++++ TASK MATERIAL ++++
kcat/KM:
- 0.0086 mM-1 s-1 for L-methionine (S)-sulfoxide (recombinant enzyme. isoform MSR180, at 30°C and pH 7.5); Trypanosoma cruzi [Arias 2010]
- 0.02 mM-1 s-1 for N-acetyl-L-methionine-(S)-S-oxide (30°C, pH 7.0, cosubstrate: thioredoxin, mutant enzyme C25S); Leptospira interrogans [Sasoni 2021]
- 0.04 mM-1 s-1 for L-methionine-(S)-S-oxide (30°C, pH 7.0, cosubstrate: thioredoxin, mutant enzyme C25S); Leptospira interrogans [Sasoni 2021]
- 0.044 mM-1 s-1 for dabsyl-L-methionine (S)-S-oxide (mutant Y163A//E165A, pH 7.5, 37°C); Treponema denticola [Han 2016]
- 0.14 mM-1 s-1 for N-acetyl-L-methionine-(S)-S-oxide (30°C, pH 7.0, cosubstrate: thioredoxin, wild-type enzyme); Leptospira interrogans [Sasoni 2021]
- 0.15 mM-1 s-1 for N-acetyl-L-methionine-(S)-S-oxide (30°C, pH 7.0, cosubstrate: thioredoxin, wild-type enzyme); Leptospira interrogans [Sasoni 2021]
- 0.25 mM-1 s-1 for L-methionine-(S)-S-oxide (30°C, pH 7.0, cosubstrate: thioredoxin, wild-type enzyme); Leptospira interrogans [Sasoni 2021]
- 0.258 mM-1 s-1 for N-acetyl-L-methionine-(S)-S-oxide (pH 7.5, 30°C, cosubstrate: tryparedoxin I); Trypanosoma cruzi [Arias 2020]
- 0.4 mM-1 s-1 for dabsyl-L-methionine (S)-S-oxide (mutant Y163A, pH 7.5, 37°C); Treponema denticola [Han 2016]
- 0.548 mM-1 s-1 for L-methionine-(S)-S-oxide (pH 7.5, 30°C, cosubstrate: tryparedoxin I); Trypanosoma cruzi [Arias 2020]
- 0.64 mM-1 s-1 for dabsyl-L-methionine (S)-S-oxide (mutant E165A, pH 7.5, 37°C); Treponema denticola [Han 2016]
- 0.667 mM-1 s-1 for dabsyl-L-methionine (S)-S-oxide (wild-type, pH 7.5, 37°C); Treponema denticola [Han 2016]
- 0.68 mM-1 s-1 for dabsyl-L-methionine (S)-sulfoxide (pH 7.5, 37°C, mutant enzyme D197A); Helicobacter pylori [Kim 2021]
- 0.71 mM-1 s-1 for L-methionine-(S)-S-oxide (30°C, pH 7.0, cosubstrate: thioredoxin, wild-type enzyme); Leptospira interrogans [Sasoni 2021]
- 0.77 mM-1 s-1 for dabsyl-L-methionine (S)-sulfoxide (pH 7.5, 37°C, mutant enzyme E193A); Helicobacter pylori [Kim 2021]
- 0.78 mM-1 s-1 for dabsyl-L-methionine (S)-sulfoxide (pH 7.5, 37°C, mutant enzyme E193A/D197A); Helicobacter pylori [Kim 2021]
- 0.786 mM-1 s-1 for dabsyl-L-methionine (S)-S-oxide (mutant D164A, pH 7.5, 37°C); Treponema denticola [Han 2016]
- 0.8 mM-1 s-1 for dabsyl-L-methionine (S)-sulfoxide (pH 7.5, 37°C, mutant enzyme Y343F); Helicobacter pylori [Kim 2021]
- 1 mM-1 s-1 for dabsyl-L-methionine (S)-sulfoxide (pH 7.5, 37°C, wild-type enzyme); Helicobacter pylori [Kim 2021]
- 1.197 mM-1 s-1 for thioredoxin (in 20 mM Tris-HCl, pH 8.0, 30 mM KCl, 10 mM MgCl2, at 37°C); Nicotiana tabacum [Liu 2013]
- 1.47 mM-1 s-1 for dabsyl-L-methionine (S)-sulfoxide (pH 7.5, 37°C, mutant enzyme E339A); Helicobacter pylori [Kim 2021]
- 12 mM-1 s-1 for dithiothreitol (wild-type, pH 7.5, 37°C); Alkaliphilus oremlandii [Kim 2015]
- 17 mM-1 s-1 for glutaredoxin 2 (mutant C15S, pH 7.5, 37°C); Alkaliphilus oremlandii [Kim 2015]
- 18 mM-1 s-1 for glutaredoxin 2 (wild-type, pH 7.5, 37°C); Alkaliphilus oremlandii [Kim 2015]
- 180 mM-1 s-1 for tryparedoxin I (recombinant enzyme. isoform MSR10, at 30°C and pH 7.5); Trypanosoma cruzi [Arias 2010]
- 24 mM-1 s-1 for tryparedoxin I (recombinant enzyme. isoform MSRA, at 30°C and pH 7.5); Trypanosoma cruzi [Arias 2010]
- 27.45 mM-1 s-1 for tryparedoxin I (pH 7.5, 30°C, cosubstrate: N-acetyl-L-methionine-(S)-S-oxide); Trypanosoma cruzi [Arias 2020]
- 360 mM-1 s-1 for dabsyl-L-methionine (S)-S-oxide (mutant C285S, pH 7.5, 37°C); Treponema denticola [Han 2016]
- 4.167 mM-1 s-1 for thioredoxin (pH 7.5, 30°C, cosubstrate: L-methionine-(S)-S-oxide); Trypanosoma cruzi [Arias 2020]
- 4.3 mM-1 s-1 for thioredoxin (mutant C194S of isoform E4, in 50 mM Tris-HCl (pH 8.0), at 28°C); Solanum lycopersicum [Dai 2012]
- 4.6 mM-1 s-1 for L-methionine (S)-sulfoxide (recombinant enzyme. isoform MSRA, at 30°C and pH 7.5); Trypanosoma cruzi [Arias 2010]
- 4.9 mM-1 s-1 for thioredoxin (mutant C180S of isoform MSRA2, in 50 mM Tris-HCl (pH 8.0), at 28°C); Solanum lycopersicum [Dai 2012]
- 40 mM-1 s-1 for thioredoxin (30°C, pH 7.0, cosubstrate: N-acetyl-L-methionine-(S)-S-oxide, wild-type enzyme); Leptospira interrogans [Sasoni 2021]
- 42 mM-1 s-1 for thioredoxin (30°C, pH 7.0, cosubstrate: L-methionine-(S)-S-oxide, wild-type enzyme); Leptospira interrogans [Sasoni 2021]
- 46.5 mM-1 s-1 for thioredoxin (wild type isoform E4, in 50 mM Tris-HCl (pH 8.0), at 28°C); Solanum lycopersicum [Dai 2012]
- 49.5 mM-1 s-1 for thioredoxin (mutant C180S of isoform E4, in 50 mM Tris-HCl (pH 8.0), at 28°C); Solanum lycopersicum [Dai 2012]
- 5.1 mM-1 s-1 for thioredoxin (wild type isoform MSRA2, in 50 mM Tris-HCl (pH 8.0), at 28°C); Solanum lycopersicum [Dai 2012]
- 50 mM-1 s-1 for thioredoxin (30°C, pH 7.0, cosubstrate: L-methionine-(S)-S-oxide, wild-type enzyme); Leptospira interrogans [Sasoni 2021]
- 56 mM-1 s-1 for thioredoxin (30°C, pH 7.0, cosubstrate: N-acetyl-L-methionine-(S)-S-oxide, wild-type enzyme); Leptospira interrogans [Sasoni 2021]
- 6.9 mM-1 s-1 for thioredoxin (mutant C188S of isoform E4, in 50 mM Tris-HCl (pH 8.0), at 28°C); Solanum lycopersicum [Dai 2012]
- 7.2 mM-1 s-1 for L-methionine (S)-sulfoxide (recombinant enzyme. isoform MSR10, at 30°C and pH 7.5); Trypanosoma cruzi [Arias 2010]
- 77 mM-1 s-1 for tryparedoxin I (recombinant enzyme. isoform MSR180, at 30°C and pH 7.5); Trypanosoma cruzi [Arias 2010]
- 87 mM-1 s-1 for dabsyl-L-methionine (S)-S-oxide (isolated MrsA domain, pH 0.75, 37°C); Treponema denticola [Han 2016]
Enzyme: aldose reductase
EC 1.1.1.21
Class: Oxidoreductases > Acting on the CH-OH group of donors > With NAD+ or NADP+ as acceptor
Systematic name: alditol:NAD(P)+ 1-oxidoreductase
Also called: polyol dehydrogenase (NADP+); ALR2; alditol:NADP+ oxidoreductase; alditol:NADP+ 1-oxidoreductase; NADPH-aldopentose reductase; NADPH-aldose reductase; aldehyde reductase (misleading)

Reaction
alditol + NAD(P)+ = aldose + NAD(P)H + H+

Reactions in KEGG
6-Lactoyl-5,6,7,8-tetrahydropterin + NADP+ <=> 6-Pyruvoyltetrahydropterin + NADPH + H+ (R04285)
Glycerol + NADP+ <=> D-Glyceraldehyde + NADPH + H+ (R01041)
Lactaldehyde + NAD+ <=> Methylglyoxal + NADH + H+ (R02531)
Propane-1,2-diol + NADP+ <=> Lactaldehyde + NADPH + H+ (R02577)
Tetrahydrobiopterin + NADP+ <=> 6-(1'-Hydroxy-2'-oxopropyl)-tetrahydropterin + NADPH + H+ (R11764)
Glycerol + NAD+ <=> D-Glyceraldehyde + NADH + H+ (R01036)
D-Galactose + NADH + H+ <=> Galactitol + NAD+ (R01093)
D-Galactose + NADPH + H+ <=> Galactitol + NADP+ (R01095)
Xylitol + NADP+ <=> D-Xylose + NADPH + H+ (R01431)
L-Arabitol + NAD+ <=> L-Arabinose + NADH + H+ (R01758)
L-Arabitol + NADP+ <=> L-Arabinose + NADPH + H+ (R01759)
D-Sorbitol + NADP+ <=> alpha-D-Glucose + NADPH + H+ (R01787)
Alditol + NAD+ <=> Aldose + NADH + H+ (R02819)
Alditol + NADP+ <=> Aldose + NADPH + H+ (R02820)

Substrates
alditol; NAD+; NADP+

Products
aldose; NADH; NADPH; H+

Pathways
Pentose and glucuronate interconversions (map00040)
Fructose and mannose metabolism (map00051)
Galactose metabolism (map00052)
Glycerolipid metabolism (map00561)
Folate biosynthesis (map00790)
Metabolic pathways (map01100)

Comment
Has wide specificity.

Orthologs
aldehyde reductase (AKR1B, K00011): human AKR1B1, AKR1B15, AKR1B10

History
EC 1.1.1.21 created 1961 (EC 1.1.1.139 created 1972, incorporated 1978), modified 2019

References
Attwood MA and Doughty CC. Purification and properties of calf liver aldose reductase. Biochim Biophys Acta 370:358-68 (1974) PMID:4216364
Boghosian RA and McGuinness ET. Affinity purification and properties of porcine brain aldose reductase. Biochim Biophys Acta 567:278-86 (1979) PMID:36151
HERS HG. [Aldose reductase.] Biochim Biophys Acta 37:120-6 (1960) PMID:14401390
Scher BM and Horecker BL. Pentose metabolism in Candida. 3. The triphosphopyridine nucleotide-specific polyol dehydrogenase of Candida utilis. Arch Biochem Biophys 116:117-28 (1966) PMID:4381350
ZNF532
Organism: Homo sapiens
Identifier: Q9HCE3
Protein name: Zinc finger protein 532

Regulation collected from pathway and interaction resources:
- AR (Androgen receptor) regulates transcription of ZNF532 [HTRIdb; PMID 20610535]

Intercellular roles and location: intracellular
Reaction: D-alanine [side 1] + glycine [side 2] = D-alanine [side 2] + glycine [side 1]
Mass and charge balanced. Transport between compartments.
Compounds:
- D-alanine (MNXM1105731; chebi:57416), C3H7NO2, charge 0, SMILES C[C@@H]([NH3+])C(=O)[O-]
- glycine (MNXM29; chebi:57305), C2H5NO2, charge 0, SMILES [NH3+]CC(=O)[O-]

The same reaction in each source database:
- BiGG: D-Alanine [cytosol] + Glycine [extracellular] = Glycine [cytosol] + D-Alanine [extracellular]
- VMH: D-alanine [extracellular] + Glycine [cytosol] => D-alanine [cytosol] + Glycine [extracellular]

Names: D-alanine/glycine reversible exchange

Source identifiers: BiGG ALADGLYexR, VMH ALADGLYexR
MetaNetX MNXR95686
L-Olivosyl-oleandolide (cpd08788) in ModelSEED biochemistry

formula C26H44O10, charge 0, mass 516.0; SMILES C[C@@H]1[C@@H](O)[C@@H](C)C[C@@]2(CO2)C(=O)[C@H](C)[C@@H](O)[C@@H](C)[C@@H](C)OC(=O)[C@H](C)[C@H]1O[C@H]1C[C@H](O)[C@@H](O)[C@H](C)O1; InChIKey SBBLTTCUMKGRJI-GYHYDPCPSA-N

Synonyms: (3R,5R,6S,7R,8R,11R,12S,13R,14S,15S)-6,14-dihydroxy-5,7,8,11,13,15-hexamethyl-4,10-dioxo-1,9-dioxaspiro[2.13]hexadec-12-yl 2,6-dideoxy-alpha-L-arabino-hexopyranoside

KEGG C11991; MetaCyc CPD-13826; ChEBI 29614

Formed in:
- dTDP-L-olivose + Oleandolide <=> H+ + dTDP + L-Olivosyl-oleandolide (rxn04316, EC 2.4.1.-)
- H2O [inside] + ATP [inside] + L-Olivosyl-oleandolide [inside] => ADP [inside] + Phosphate [inside] + H+ [inside] + L-Olivosyl-oleandolide [outside] (rxn18768, EC 3.6.3.44)
Consumed in:
- S-Adenosyl-L-methionine + L-Olivosyl-oleandolide <=> S-Adenosyl-homocysteine + H+ + L-Oleandrosyl-oleandolide (rxn04317, EC 2.1.1.239)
++++
PROBLEM: Each line from the first line of the entries up to and including the line containing "- 0.4 mM-1 s-1" should be transcribed exactly, with all other lines left out.

RESULT OF THE EXERCISE:
kcat/KM:
- 0.0086 mM-1 s-1 for L-methionine (S)-sulfoxide (recombinant enzyme. isoform MSR180, at 30°C and pH 7.5); Trypanosoma cruzi [Arias 2010]
- 0.02 mM-1 s-1 for N-acetyl-L-methionine-(S)-S-oxide (30°C, pH 7.0, cosubstrate: thioredoxin, mutant enzyme C25S); Leptospira interrogans [Sasoni 2021]
- 0.04 mM-1 s-1 for L-methionine-(S)-S-oxide (30°C, pH 7.0, cosubstrate: thioredoxin, mutant enzyme C25S); Leptospira interrogans [Sasoni 2021]
- 0.044 mM-1 s-1 for dabsyl-L-methionine (S)-S-oxide (mutant Y163A//E165A, pH 7.5, 37°C); Treponema denticola [Han 2016]
- 0.14 mM-1 s-1 for N-acetyl-L-methionine-(S)-S-oxide (30°C, pH 7.0, cosubstrate: thioredoxin, wild-type enzyme); Leptospira interrogans [Sasoni 2021]
- 0.15 mM-1 s-1 for N-acetyl-L-methionine-(S)-S-oxide (30°C, pH 7.0, cosubstrate: thioredoxin, wild-type enzyme); Leptospira interrogans [Sasoni 2021]
- 0.25 mM-1 s-1 for L-methionine-(S)-S-oxide (30°C, pH 7.0, cosubstrate: thioredoxin, wild-type enzyme); Leptospira interrogans [Sasoni 2021]
- 0.258 mM-1 s-1 for N-acetyl-L-methionine-(S)-S-oxide (pH 7.5, 30°C, cosubstrate: tryparedoxin I); Trypanosoma cruzi [Arias 2020]
- 0.4 mM-1 s-1 for dabsyl-L-methionine (S)-S-oxide (mutant Y163A, pH 7.5, 37°C); Treponema denticola [Han 2016]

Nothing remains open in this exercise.